2019, année charnière
La stabilité politique et sécuritaire du Mali dépend pourtant largement de la mise en œuvre de ces deux piliers qui reprennent certaines des revendications formulées par les ex-rebelles, telle que l’obtention de plus de pouvoir dans la gouvernance et le développement des régions du nord. Tout n’est pas pour autant perdu puisque l’année 2019 pourrait fait figure d’année charnière. La réforme de la décentralisation, consacrée en 2012 par le vote d’une loi qui a quasiment doublé le nombre de régions, devrait enfin être menée sur le terrain.

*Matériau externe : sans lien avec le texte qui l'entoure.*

A KEGG organism pathway
Organism: Mycobacterium avium 104 (Prokaryotes > Bacteria > Actinomycetota > Mycobacterium)

[Reactions]
L-Tyrosine => L-Tyrosyl-tRNA(Tyr). ATP + L-Tyrosine + tRNA(Tyr) <=> AMP + Diphosphate + L-Tyrosyl-tRNA(Tyr) (R02918, EC 6.1.1.1). Catalysed by tyrosyl-tRNA synthetase: tyrS (MAV_3082).
L-Alanine => L-Alanyl-tRNA. ATP + L-Alanine + tRNA(Ala) <=> AMP + Diphosphate + L-Alanyl-tRNA (R03038, EC 6.1.1.7). Catalysed by alanyl-tRNA synthetase: alaS (MAV_3431).
L-Asparaginyl-tRNA(Asn) => L-Aspartyl-tRNA(Asn). L-Asparaginyl-tRNA(Asn) + L-Glutamate + Orthophosphate + ADP <=> L-Aspartyl-tRNA(Asn) + L-Glutamine + ATP + H2O (R04212, EC 6.3.5.6). Catalysed by aspartyl-tRNA(Asn)/glutamyl-tRNA(Gln) amidotransferase subunit A: MAV_3859; aspartyl-tRNA(Asn)/glutamyl-tRNA(Gln) amidotransferase subunit B: MAV_3856; aspartyl-tRNA(Asn)/glutamyl-tRNA(Gln) amidotransferase subunit C: gatC (MAV_3860).
L-Cysteine => L-Cysteinyl-tRNA(Cys). ATP + L-Cysteine + tRNA(Cys) <=> AMP + Diphosphate + L-Cysteinyl-tRNA(Cys) (R03650, EC 6.1.1.16). Catalysed by cysteinyl-tRNA synthetase: cysS (MAV_0573).
Glutaminyl-tRNA => L-Glutamyl-tRNA(Gln). Glutaminyl-tRNA + L-Glutamate + Orthophosphate + ADP <=> L-Glutamyl-tRNA(Gln) + L-Glutamine + ATP + H2O (R03905, EC 6.3.5.7). Catalysed by aspartyl-tRNA(Asn)/glutamyl-tRNA(Gln) amidotransferase subunit A: MAV_3859; aspartyl-tRNA(Asn)/glutamyl-tRNA(Gln) amidotransferase subunit B: MAV_3856; aspartyl-tRNA(Asn)/glutamyl-tRNA(Gln) amidotransferase subunit C: gatC.
Glycine => Glycyl-tRNA(Gly). ATP + Glycine + tRNA(Gly) <=> AMP + Diphosphate + Glycyl-tRNA(Gly) (R03654, EC 6.1.1.14). Catalysed by glycyl-tRNA synthetase: glyS (MAV_2038).
L-Histidine => L-Histidyl-tRNA(His). ATP + L-Histidine + tRNA(His) <=> AMP + Diphosphate + L-Histidyl-tRNA(His) (R03655, EC 6.1.1.21). Catalysed by histidyl-tRNA synthetase: hisS (MAV_3460).
L-Isoleucine => L-Isoleucyl-tRNA(Ile). ATP + L-Isoleucine + tRNA(Ile) <=> AMP + Diphosphate + L-Isoleucyl-tRNA(Ile) (R03656, EC 6.1.1.5). Catalysed by isoleucyl-tRNA synthetase: ileS (MAV_3235).
L-Leucine => L-Leucyl-tRNA. ATP + L-Leucine + tRNA(Leu) <=> AMP + Diphosphate + L-Leucyl-tRNA (R03657, EC 6.1.1.4). Catalysed by leucyl-tRNA synthetase: leuS (MAV_0055).
L-Lysine => L-Lysyl-tRNA. ATP + L-Lysine + tRNA(Lys) <=> AMP + Diphosphate + L-Lysyl-tRNA (R03658, EC 6.1.1.6). Catalysed by lysyl-tRNA synthetase, class II: lysS (MAV_0554), MAV_3128.
L-Methionine => L-Methionyl-tRNA. ATP + L-Methionine + tRNA(Met) <=> AMP + Diphosphate + L-Methionyl-tRNA (R03659, EC 6.1.1.10). Catalysed by methionyl-tRNA synthetase: metG (MAV_1145).
L-Methionyl-tRNA + 10-Formyltetrahydrofolate <=> Tetrahydrofolate + N-Formylmethionyl-tRNA (R03940, EC 2.1.2.9). Catalysed by methionyl-tRNA formyltransferase: fmt (MAV_3372).
L-Phenylalanine => L-Phenylalanyl-tRNA(Phe). ATP + L-Phenylalanine + tRNA(Phe) <=> AMP + Diphosphate + L-Phenylalanyl-tRNA(Phe) (R03660, EC 6.1.1.20). Catalysed by phenylalanyl-tRNA synthetase alpha chain: pheS (MAV_3120); phenylalanyl-tRNA synthetase beta chain: pheT (MAV_3119).
L-Proline => L-Prolyl-tRNA(Pro). ATP + L-Proline + tRNA(Pro) <=> AMP + Diphosphate + L-Prolyl-tRNA(Pro) (R03661, EC 6.1.1.15). Catalysed by prolyl-tRNA synthetase: proS (MAV_3700).
L-Serine => L-Seryl-tRNA(Ser). ATP + L-Serine + tRNA(Ser) <=> AMP + Diphosphate + L-Seryl-tRNA(Ser) (R03662, EC 6.1.1.11). Catalysed by seryl-tRNA synthetase: serS (MAV_0194).
L-Threonine => L-Threonyl-tRNA(Thr). ATP + L-Threonine + tRNA(Thr) <=> AMP + Diphosphate + L-Threonyl-tRNA(Thr) (R03663, EC 6.1.1.3). Catalysed by threonyl-tRNA synthetase: thrS (MAV_3490).
L-Tryptophan => L-Tryptophanyl-tRNA(Trp). ATP + L-Tryptophan + tRNA(Trp) <=> AMP + Diphosphate + L-Tryptophanyl-tRNA(Trp) (R03664, EC 6.1.1.2). Catalysed by tryptophanyl-tRNA synthetase: trpS (MAV_4310).
L-Valine => L-Valyl-tRNA(Val). ATP + L-Valine + tRNA(Val) <=> AMP + Diphosphate + L-Valyl-tRNA(Val) (R03665, EC 6.1.1.9). Catalysed by valyl-tRNA synthetase: valS (MAV_1724).
L-Aspartate => L-Aspartyl-tRNA(Asp). tRNA(Asp) + L-Aspartate + ATP <=> L-Aspartyl-tRNA(Asp) + Diphosphate + AMP (R05577, EC 6.1.1.12). Catalysed by aspartyl-tRNA synthetase: aspS (MAV_3447).
L-Serine => L-Seryl-tRNA(Sec). ATP + L-Serine + tRNA(Sec) <=> AMP + Diphosphate + L-Seryl-tRNA(Sec) (R08218, EC 6.1.1.11). Catalysed by seryl-tRNA synthetase: serS.
L-Seryl-tRNA(Sec) => L-Selenocysteinyl-tRNA(Sec). L-Seryl-tRNA(Sec) + Selenophosphoric acid <=> L-Selenocysteinyl-tRNA(Sec) + Orthophosphate (R08219, EC 2.9.1.1). Catalysed by L-seryl-tRNA(Ser) seleniumtransferase: selA (MAV_0418).

[Other genes on the map]
MAV_0010: tRNA-Ala [K14218]
MAV_1106: tRNA-Ala [K14218]
MAV_3973: tRNA-Ala [K14218]
MAV_0252: tRNA-Arg [K14219]
MAV_1041: tRNA-Arg [K14219]
MAV_1506: tRNA-Arg [K14219]
MAV_1684: tRNA-Arg [K14219]
MAV_2046: tRNA-Asn [K14220]
MAV_0844: tRNA-Asp [K14221]
MAV_3529: tRNA-Cys [K14222]
MAV_1158: tRNA-Gln [K14223]
MAV_3842: tRNA-Gln [K14223]
MAV_0843: tRNA-Glu [K14224]
MAV_3841: tRNA-Glu [K14224]
MAV_1710: tRNA-Gly [K14225]
MAV_3528: tRNA-Gly [K14225]
MAV_4830: tRNA-Gly [K14225]
MAV_1663: tRNA-His [K14226]
MAV_0008: tRNA-Ile [K14227]
MAV_0025: tRNA-Leu [K14228]
MAV_1180: tRNA-Leu [K14228]
MAV_1561: tRNA-Leu [K14228]
MAV_2349: tRNA-Leu [K14228]
MAV_3160: tRNA-Leu [K14228]
MAV_0842: tRNA-Lys [K14229]
MAV_1657: tRNA-Lys [K14229]
MAV_2096: tRNA-Met [K14230]
MAV_4136: tRNA-Met [K14230]
MAV_4529: tRNA-Met [K14230]
MAV_0845: tRNA-Phe [K14231]
MAV_0443: tRNA-Pro [K14232]
MAV_1711: tRNA-Pro [K14232]
MAV_3062: tRNA-Pro [K14232]
MAV_0243: tRNA-Ser [K14233]
MAV_0251: tRNA-Ser [K14233]
MAV_0325: tRNA-Ser [K14233]
MAV_0380: tRNA-Ser [K14233]
MAV_0521: tRNA-Thr [K14234]
MAV_0699: tRNA-Thr [K14234]
MAV_4530: tRNA-Thr [K14234]
MAV_4524: tRNA-Trp [K14235]
MAV_4574: tRNA-Tyr [K14236]
MAV_2201: tRNA-Val [K14237]
MAV_3527: tRNA-Val [K14237]
MAV_3530: tRNA-Val [K14237]
MAV_0419: tRNA-Sec [K14238]

This pathway is Aminoacyl-tRNA biosynthesis - Mycobacterium avium 104.
KEGG pathway mav00970
Class: Genetic Information Processing > Translation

Le hic, c’est que, depuis des mois, le texte est sujet à de sérieuses critiques. « Avec la création des nouvelles régions, on constate en effet que 80 % de la superficie est attribuée à moins de 10 % de la population. C’est démocratiquement un véritable scandale. Imaginez les conséquences sur la prise de décision à l’avenir ! », s’offusque Mahamadou Diouara, du cabinet Gaaya, spécialiste des questions sécuritaires. Aussi, une partie des mouvements signataires et des communautés du nord qui s’estiment lésées par ce redécoupage ont-elles d’ores et déjà annoncé vouloir boycotter ce processus.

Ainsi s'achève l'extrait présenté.